ML / Predictive Model
Company Z Delivery Predictor
A regional logistics operator was absorbing significant cost from failed delivery attempts — drivers arriving at addresses where no one was home, wrong addresses, or access issues. We built a machine learning model that flagged at-risk deliveries before dispatch so the team could intervene proactively.
38%
// failed_attempts_reduced
6wk
// concept_to_deploy
91%
// model_precision
$0
// third_party_ml_platform
// the_problem
Every failed delivery costs twice.
Company Z was processing 800–1,200 deliveries per day across a regional network. Roughly 14% were failing on first attempt — meaning a driver visit, a failed attempt, a redelivery, and an unhappy customer.
Each failed attempt cost the business in fuel, driver time, and redelivery logistics — estimated at $8–12 per failed stop. At 14% failure rate, that was adding up to over $10,000 per month in avoidable cost.
The operations team had no predictive signal — failures only became visible after they happened. There was no way to prioritize or intervene before dispatch.

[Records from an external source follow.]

ACBD7, ACCS, ACCSL, ACD, ACE, ACE2, ACER2, ACER3, ACIN1, ACKR2, ACKR4, ACKR5, ACLY, ACMSD, ACO2, ACOD1, ACOT11, ACOT13, ACOT2, ACOT7, ACOT8, ACOT9, ACOX1, ACOX2, ACOX3,
ACOXL, ACP1, ACP2, ACP3, ACP4, ACP5, ACP6, ACP7, ACRBP, ACSBG1, ACSBG2, ACSF2, ACSF3, ACSL1, ACSL3, ACSL4, ACSL5, ACSL6, ACSM1, ACSM2A, ACSM3, ACSM4, ACSS1, ACSS2, ACSS3,
ACTA1, ACTA2, ACTB, ACTBL2, ACTG1, ACTG2, ACTL6A, ACTL6B, ACTL9, ACTMAP, ACTN1, ACTN3, ACTN4, ACTR10, ACTR1A, ACTR1B, ACTR2, ACTR3, ACTR3B, ACTR3C, ACTR6, ACTR8, ACTRT3, ACVR1, ACVR1B,
ACVR1C, ACVR2A, ACVRL1, ACY1, ACYP1, ACYP2, ADAD2, ADAM10, ADAM11, ADAM12, ADAM15, ADAM17, ADAM19, ADAM22, ADAM23, ADAM28, ADAM29, ADAM32, ADAM8, ADAM9, ADAMTS1, ADAMTS10, ADAMTS14, ADAMTS16, ADAMTS17,
ADAMTS18, ADAMTS2, ADAMTS3, ADAMTS4, ADAMTS6, ADAMTS7, ADAMTS9, ADAMTSL2, ADAMTSL3, ADAMTSL4, ADAMTSL5, ADAP1, ADAP2, ADAR, ADARB1, ADARB2, ADAT1, ADAT2, ADAT3, ADCK1, ADCK5, ADCY10, ADCY3, ADCY4, ADCY5,
ADCY6, ADCY7, ADCY9, ADCYAP1, ADCYAP1R1, ADD1, ADD2, ADD3, ADGB, ADGRA2, ADGRA3, ADGRB1, ADGRB2, ADGRB3, ADGRD1, ADGRD2, ADGRE1, ADGRE2, ADGRE3, ADGRE5, ADGRF1, ADGRF2P, ADGRF3, ADGRF4, ADGRF5,
ADGRG1, ADGRG3, ADGRG4, ADGRG6, ADGRG7, ADGRL1, ADGRL2, ADGRL3, ADGRL4, ADGRV1, ADH1B, ADH1C, ADHFE1, ADI1, ADIPOQ, ADIPOR1, ADIPOR2, ADISSP, ADK, ADM, ADNP, ADNP2, ADO, ADORA1, ADORA2A,
ADORA2B, ADPGK, ADPRHL1, ADPRS, ADRA1A, ADRA1B, ADRA1D, ADRA2A, ADRA2B, ADRA2C, ADRB2, ADRB3, ADRM1, ADSL, ADSS1, ADSS2, ADTRP, AEBP1, AEN, AFAP1, AFAP1L2, AFDN, AFF1, AFF3, AFF4,
AFG1L, AFG2A, AFG2B, AFG3L2, AFM, AFMID, AFP, AFTPH, AGA, AGAP1, AGAP3, AGBL2, AGBL5, AGFG1, AGFG2, AGGF1, AGK, AGMAT, AGO1, AGO2, AGO3, AGPAT1, AGPAT2, AGPAT3, AGPAT4,
AGPAT5, AGPS, AGR2, AGR3, AGRN, AGRP, AGT, AGTPBP1, AGTRAP, AGXT, AHCTF1, AHCY, AHCYL1, AHCYL2, AHDC1, AHI1, AHNAK, AHNAK2, AHR, AHRR, AHSA1, AHSA2P, AHSG, AIDA, AIF1,
AIF1L, AIFM1, AIFM2, AIG1, AIM2, AIMP1, AIMP2, AIP, AIPL1, AIRE, AIRIM, AJAP1, AJUBA, AK1, AK2, AK3, AK4, AK5, AK6, AK8, AK9, AKAP1, AKAP10, AKAP11, AKAP13,
AKAP17A, AKAP19, AKAP3, AKAP4, AKAP5, AKAP6, AKAP7, AKAP8, AKAP8L, AKAP9, AKIP1, AKIRIN2, AKNA, AKNAD1, AKR1A1, AKR1B1, AKR1B10, AKR1B15, AKR1C1, AKR1C2, AKR1C3, AKR1D1, AKR1E2, AKR7A2, AKR7A3,
AKR7L, AKT1, AKT1S1, AKT2, AKT3, AKTIP, ALAD, ALAS1, ALB, ALCAM, ALDH16A1, ALDH18A1, ALDH1A1, ALDH1A2, ALDH1B1, ALDH1L1, ALDH2, ALDH3A1, ALDH3A2, ALDH3B1, ALDH3B2, ALDH4A1, ALDH5A1, ALDH6A1, ALDH7A1,
ALDH8A1, ALDH9A1, ALDOA, ALG1, ALG10, ALG10B, ALG11, ALG12, ALG13, ALG14, ALG1L1P, ALG2, ALG3, ALG5, ALG6, ALG8, ALG9, ALK, ALKBH2, ALKBH3, ALKBH4, ALKBH5, ALKBH6, ALKBH7, ALKBH8,
ALMS1, ALOX12, ALOX12B, ALOX15, ALOX5, ALOX5AP, ALOXE3, ALPK1, ALPK2, ALPL, ALS2, ALS2CL, ALX4, ALYREF, AMACR, AMBP, AMBRA1, AMD1, AMDHD1, AMDHD2, AMER1, AMFR, AMHR2, AMIGO1, AMIGO2,
AMIGO3, AMMECR1, AMN, AMN1, AMOT, AMOTL1, AMOTL2, AMPD2, AMPD3, AMPH, AMT, AMY2B, AMZ1, AMZ2, ANAPC1, ANAPC10, ANAPC11, ANAPC13, ANAPC15, ANAPC16, ANAPC2, ANAPC4, ANAPC5, ANAPC7, ANG,
ANGEL1, ANGEL2, ANGPT1, ANGPT2, ANGPTL4, ANGPTL5, ANGPTL6, ANK1, ANK2, ANK3, ANKDD1A, ANKDD1B, ANKEF1, ANKFN1, ANKFY1, ANKH, ANKHD1, ANKHD1-EIF4EBP3, ANKIB1, ANKK1, ANKLE1, ANKLE2, ANKMY1, ANKMY2, ANKRA2,
ANKRD1, ANKRD10, ANKRD11, ANKRD12, ANKRD13A, ANKRD13B, ANKRD13C, ANKRD13C-DT, ANKRD13D, ANKRD16, ANKRD17, ANKRD18A, ANKRD18B, ANKRD2, ANKRD22, ANKRD23, ANKRD24, ANKRD26, ANKRD27, ANKRD28, ANKRD30BL, ANKRD31, ANKRD33, ANKRD33B, ANKRD34A,
ANKRD34B, ANKRD35, ANKRD37, ANKRD39, ANKRD40, ANKRD40CL, ANKRD42, ANKRD44, ANKRD46, ANKRD49, ANKRD50, ANKRD52, ANKRD53, ANKRD54, ANKRD55, ANKRD6, ANKRD60, ANKRD62, ANKRD9, ANKS1A, ANKS1B, ANKS3, ANKS4B, ANKS6, ANKUB1,
ANKZF1, ANLN, ANO1, ANO10, ANO2, ANO3, ANO4, ANO6, ANO7, ANO8, ANO9, ANP32A, ANP32B, ANP32E, ANPEP, ANTKMT, ANTXR1, ANTXR2, ANTXRL, ANXA1, ANXA11, ANXA13, ANXA2, ANXA2R, ANXA3,
ANXA4, ANXA5, ANXA6, ANXA7, ANXA9, AOAH, AOC1, AOPEP, AOX1, AP1AR, AP1G1, AP1M1, AP1M2, AP1S2, AP1S3, AP2A1, AP2A2, AP2B1, AP2M1, AP2S1, AP3B1, AP3B2, AP3D1, AP3M1, AP3M2,
AP3S1, AP3S2, AP4B1, AP4E1, AP4M1, AP4S1, AP5B1, AP5M1, AP5S1, AP5Z1, APAF1, APBA1, APBA2, APBA3, APBB1, APBB2, APBB3, APC, APC2, APCDD1L, APEH, APELA, APEX1, APEX2, APH1A,
APH1B, API5, APIP, APLF, APLN, APLNR, APLP2, APMAP, APOA1, APOA2, APOA5, APOB, APOBEC1, APOBEC3A, APOBEC3B, APOBEC3C, APOBEC3D, APOBEC3F, APOBEC3H, APOBR, APOC1, APOC2, APOC3, APOD, APOE,
APOL2, APOL3, APOL4, APOLD1, APOM, APOO, APOOL, APP, APPBP2, APPL1, APRT, APTX, AQP1, AQP10, AQP3, AQP5, AQP6, AQP7, AQP8, AQP9, AQR, ARAF, ARAP1, ARAP2, ARAP3,
ARB2A, ARC, AREG, AREL1, ARF1, ARF3, ARF4, ARF6, ARFGAP1, ARFGAP2, ARFGAP3, ARFGEF1, ARFGEF2, ARFGEF3, ARFIP1, ARFIP2, ARFRP1, ARG2, ARGFX, ARGLU1, ARHGAP1, ARHGAP10, ARHGAP11A, ARHGAP11B, ARHGAP12,
ARHGAP15, ARHGAP17, ARHGAP18, ARHGAP19, ARHGAP20, ARHGAP21, ARHGAP22, ARHGAP23, ARHGAP24, ARHGAP25, ARHGAP26, ARHGAP27, ARHGAP28, ARHGAP30, ARHGAP31, ARHGAP32, ARHGAP33, ARHGAP35, ARHGAP4, ARHGAP40, ARHGAP42, ARHGAP44, ARHGAP45, ARHGAP5, ARHGAP6,
ARHGAP8, ARHGAP9, ARHGDIA, ARHGDIB, ARHGDIG, ARHGEF1, ARHGEF10, ARHGEF10L, ARHGEF12, ARHGEF15, ARHGEF16, ARHGEF17, ARHGEF18, ARHGEF19, ARHGEF2, ARHGEF25, ARHGEF28, ARHGEF3, ARHGEF37, ARHGEF38, ARHGEF4, ARHGEF40, ARHGEF6, ARHGEF7, ARHGEF9,
ARID1A, ARID1B, ARID2, ARID3A, ARID3B, ARID3C, ARID4A, ARID4B, ARID5A, ARID5B, ARIH1, ARIH2, ARIH2OS, ARK2C, ARK2N, ARL1, ARL11, ARL13A, ARL13B, ARL14, ARL14EP, ARL14EPL, ARL15, ARL16, ARL17A,
ARL2, ARL2-SNX15, ARL2BP, ARL3, ARL4A, ARL4C, ARL4D, ARL5A, ARL5B, ARL5C, ARL6IP1, ARL6IP4, ARL6IP5, ARL6IP6, ARL8A, ARL8B, ARMC1, ARMC2, ARMC3, ARMC5, ARMC6, ARMC7, ARMC9, ARMCX1, ARMCX4,
ARMCX5, ARMH1, ARMH2, ARMH3, ARMH4, ARNT, ARNT2, ARPC1A, ARPC1B, ARPC2, ARPC3, ARPC4, ARPC4-TTLL3, ARPC5, ARPC5L, ARPIN, ARPP19, ARRB1, ARRB2, ARRDC1, ARRDC2, ARRDC3, ARRDC4, ARRDC5, ARSA,
ARSB, ARSD, ARSG, ARSI, ARSJ, ARSK, ARSL, ART3, ART4, ART5, ARTN, ARV1, ARVCF, ARX, ASAH1, ASAP1, ASAP2, ASB1, ASB13, ASB14, ASB16, ASB18, ASB2, ASB3, ASB4,
ASB5, ASB6, ASB7, ASB8, ASB9, ASCC1, ASCC2, ASCC3, ASDURF, ASF1A, ASF1B, ASGR1, ASH1L, ASH2L, ASIC1, ASIC2, ASIC3, ASIC4, ASIP, ASL, ASNS, ASNSD1, ASPA, ASPH, ASPHD1,
ASPM, ASPN, ASPRV1, ASPSCR1, ASRGL1, ASS1, ASTE1, ASTL, ASTN2, ASXL1, ASXL2, ASXL3, ATAD1, ATAD2, ATAD2B, ATAD3A, ATAD3B, ATAD5, ATAT1, ATE1, ATF1, ATF2, ATF3, ATF4, ATF5,
ATF6, ATF6B, ATF7, ATF7-NPFF, ATF7IP, ATF7IP2, ATG10, ATG101, ATG12, ATG13, ATG14, ATG16L1, ATG16L2, ATG2A, ATG3, ATG4A, ATG4B, ATG4C, ATG4D, ATG5, ATG7, ATG9A, ATG9B, ATIC, ATL1,
ATL2, ATL3, ATM, ATN1, ATOH1, ATOH7, ATOH8, ATOSA, ATOSB, ATOX1, ATP10A, ATP10D, ATP11A, ATP11B, ATP11C, ATP12A, ATP13A1, ATP13A2, ATP13A3, ATP13A4, ATP1A1, ATP1A2, ATP1A3, ATP1B1, ATP1B2,
ATP1B3, ATP2A1, ATP2A2, ATP2A3, ATP2B1, ATP2B2, ATP2B4, ATP2C1, ATP2C2, ATP4A, ATP5F1B, ATP5F1C, ATP5F1D, ATP5F1E, ATP5IF1, ATP5MC1, ATP5MC2, ATP5MC3, ATP5ME, ATP5MF, ATP5MF-PTCD1, ATP5MG, ATP5MJ, ATP5MK, ATP5PB,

Historical delivery data existed but was siloed in a legacy system — never analyzed, never used to inform routing or scheduling decisions.
// measured_impact
Before & after
Before
14%
First-attempt delivery failure rate
→
After
8.6%
38% reduction in failed attempts within 60 days
Before
$0
Predictive signal — failures only visible after the fact
→
After
91%
Precision on at-risk delivery flags before dispatch
Before
~$10k
Monthly cost from failed delivery attempts
→
After
~$6k
~$4,000/month saved in redelivery costs
// model_features
What the model learns from
We built and trained a gradient boosting classifier on 18 months of historical delivery data — 340,000+ delivery records with outcomes. The model uses eight feature categories to score each delivery before dispatch.
Feature 01
Address History
Prior delivery success rate at the exact address and surrounding area — the strongest single predictor.
Feature 02
Time Window
Requested delivery window vs. historical success rates by time-of-day and day-of-week for that zone.
Feature 03
Customer History
The recipient's own delivery success rate across all prior orders — repeat offenders are predictable.
Feature 04
Package Type
Signature-required and oversized packages fail at significantly higher rates — encoded as model features.
Feature 05
Zone Density
Delivery zone characteristics — apartment buildings, gated communities, and commercial addresses each have distinct patterns.
Feature 06
Weather Signal
Adverse weather correlates with both driver delays and recipient unavailability — integrated via weather API.
// model_performance
How the model performs
Evaluated on a held-out test set of 40,000 deliveries the model had never seen. We optimized for precision over recall — a false positive (flagging a delivery that would have succeeded) is less costly than a false negative (missing an at-risk delivery).
91%
Precision
84%
Recall
0.94
AUC-ROC
87%
F1 Score
// how_it_works
From prediction to action
1
Nightly batch scoring
scheduler → extract_deliveries() → score_batch()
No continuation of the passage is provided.